Look at the debate between Ernst Mayr & Carl Sagan. Ernst Mayr is the dean of evolutionary biologists, and Carl Sagan was certainly the arch champion of SETI. But I think Sagan's overwhelming desire for intelligent life to be ubiquitous might have gotten the better of him. As Mayr points out, if (human-like) intelligence alone is a strong factor for natural selection to work on, then there should be more than one "intelligent" species, right here on Earth.

I think it's more appropriate to say that intelligence evolves to meet the needs. We see ourselves as "intelligent", when it might be more appropriate to see ourselves as "technological". The more we learn about intelligence in non-human animals, the more it seems that they have the intelligence they need. How does a California Sea Otter know that it can crack open crabs with rocks? It has the intelligence it needs to survive, that's how.
I think many people fail to recognize intelligence in animals, thereby judging it to be rare when perhaps it is common. Intelligence is more than just knowing how to find food, etc. Animal intelligence is only beginning to be understood. Human brains are not that different from other primates. Marine mammals' brains are highly developed.
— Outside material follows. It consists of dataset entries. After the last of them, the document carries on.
PIK3R3, phosphoinositide-3-kinase, regulatory subunit 3 (gamma) (Macaca mulatta)

Lipid-related gene in the LIPID MAPS Proteome Database (LMP014569). Gene ID 707310. UniProt F7GR36.

Alternate names: phosphatidylinositol 3-kinase regulatory subunit gamma; phosphoinositide-3-kinase, regulatory subunit 3 (p55, gamma);
Map Location: chromosome:1
KEGG pathways: Acute myeloid leukemia; Adrenergic signaling in cardiomyocytes; Aldosterone-regulated sodium reabsorption; Amoebiasis; AMPK signaling pathway; Apoptosis; Bacterial invasion of epithelial cells; B cell receptor signaling pathway; cAMP signaling pathway; Carbohydrate digestion and absorption; cGMP-PKG signaling pathway; Chagas disease (American trypanosomiasis); Chemokine signaling pathway; Cholinergic synapse; Chronic myeloid leukemia; Colorectal cancer; Endometrial cancer; Epstein-Barr virus infection; ErbB signaling pathway; Estrogen signaling pathway; Fc epsilon RI signaling pathway; Fc gamma R-mediated phagocytosis; Focal adhesion; FoxO signaling pathway; Glioma; Hepatitis B; Hepatitis C; HIF-1 signaling pathway; HTLV-I infection; Inflammatory mediator regulation of TRP channels; Influenza A; Insulin signaling pathway; Jak-STAT signaling pathway; Leukocyte transendothelial migration; Measles; Melanoma; mTOR signaling pathway; Natural killer cell mediated cytotoxicity; Neurotrophin signaling pathway; Non-alcoholic fatty liver disease (NAFLD); Non-small cell lung cancer; Osteoclast differentiation; Oxytocin signaling pathway; Pancreatic cancer; Pathways in cancer; Phosphatidylinositol signaling system; PI3K-Akt signaling pathway; Platelet activation; Progesterone-mediated oocyte maturation; Prolactin signaling pathway; Prostate cancer; Proteoglycans in cancer; Rap1 signaling pathway; Ras signaling pathway; Regulation of actin cytoskeleton; Renal cell carcinoma; Signaling pathways regulating pluripotency of stem cells; Small cell lung cancer; T cell receptor signaling pathway; Thyroid hormone signaling pathway; TNF signaling pathway; Toll-like receptor signaling pathway; Toxoplasmosis; Type II diabetes mellitus; VEGF signaling pathway; Viral carcinogenesis
GO function: kinase activity (IEA); phosphatidylinositol 3-kinase regulator activity (IEA)
GO component: phosphatidylinositol 3-kinase complex (IEA)
Domains: PI3 kinase, P85 regulatory subunit; SH2 domain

I once put candles out by some oatmeal to watch raccoons eat at a campground. They picked up the candles and turned them upside down to put them out. That had to be more than a learned response.

I am not familiar with the time frame of the debate you refer to. It might be that Mayr, at that time, had less evidence of intelligence in mammals than is available today. Also, I would have to guess that anything an evolutionary scientist wrote more than 5 or 10 years ago may not be valid without new evidence genetic research has provided since.

Evolution is more complex than simply the fittest surviving. Genetic research has opened huge doors into evolutionary models. Genetic change can be random, forced by climate change, forced by other environmental factors such as disease, and/or the result of being associated with some other survivable trait.

For example, a small percentage of Northern Europeans have a genetic mutation that provides resistance to HIV infection. It evolved in a population not exposed to HIV and has not appeared in Africa despite HIV being in humans there the longest.

My point is that intelligence doesn't have to be only that needed to survive. I think the evidence supports intelligence in animals on Earth as common, not rare.

We didn't think there was any life in our solar system beyond Earth. Life found at seafloor volcanic vents changed biologists view of the limits of life. Life is abundant in crustal rocks now that we're looking for it there.

Who knows what might be in Europa's oceans until we look. (Actually, I hope NASA gets with NOAA and tries listening first. NOAA has been detecting incredible sounds from unknown animals in the open ocean.) It may be that internal planetary heat can support much more than limited life. We know there are big tube worms, crabs and fish that feed off the lower life forms at ocean vents on Earth. But there may be higher life forms feeding off those organisms also. Larger animals might not be around all the time and might not have been observed yet. There isn't any biological barrier that I can think of which would prevent larger and smarter creatures from existing off of tube worms, crab meat and fish.

In medicine we say you can only diagnose what you know. It's a warning not to limit yourself to only the things you are familiar with.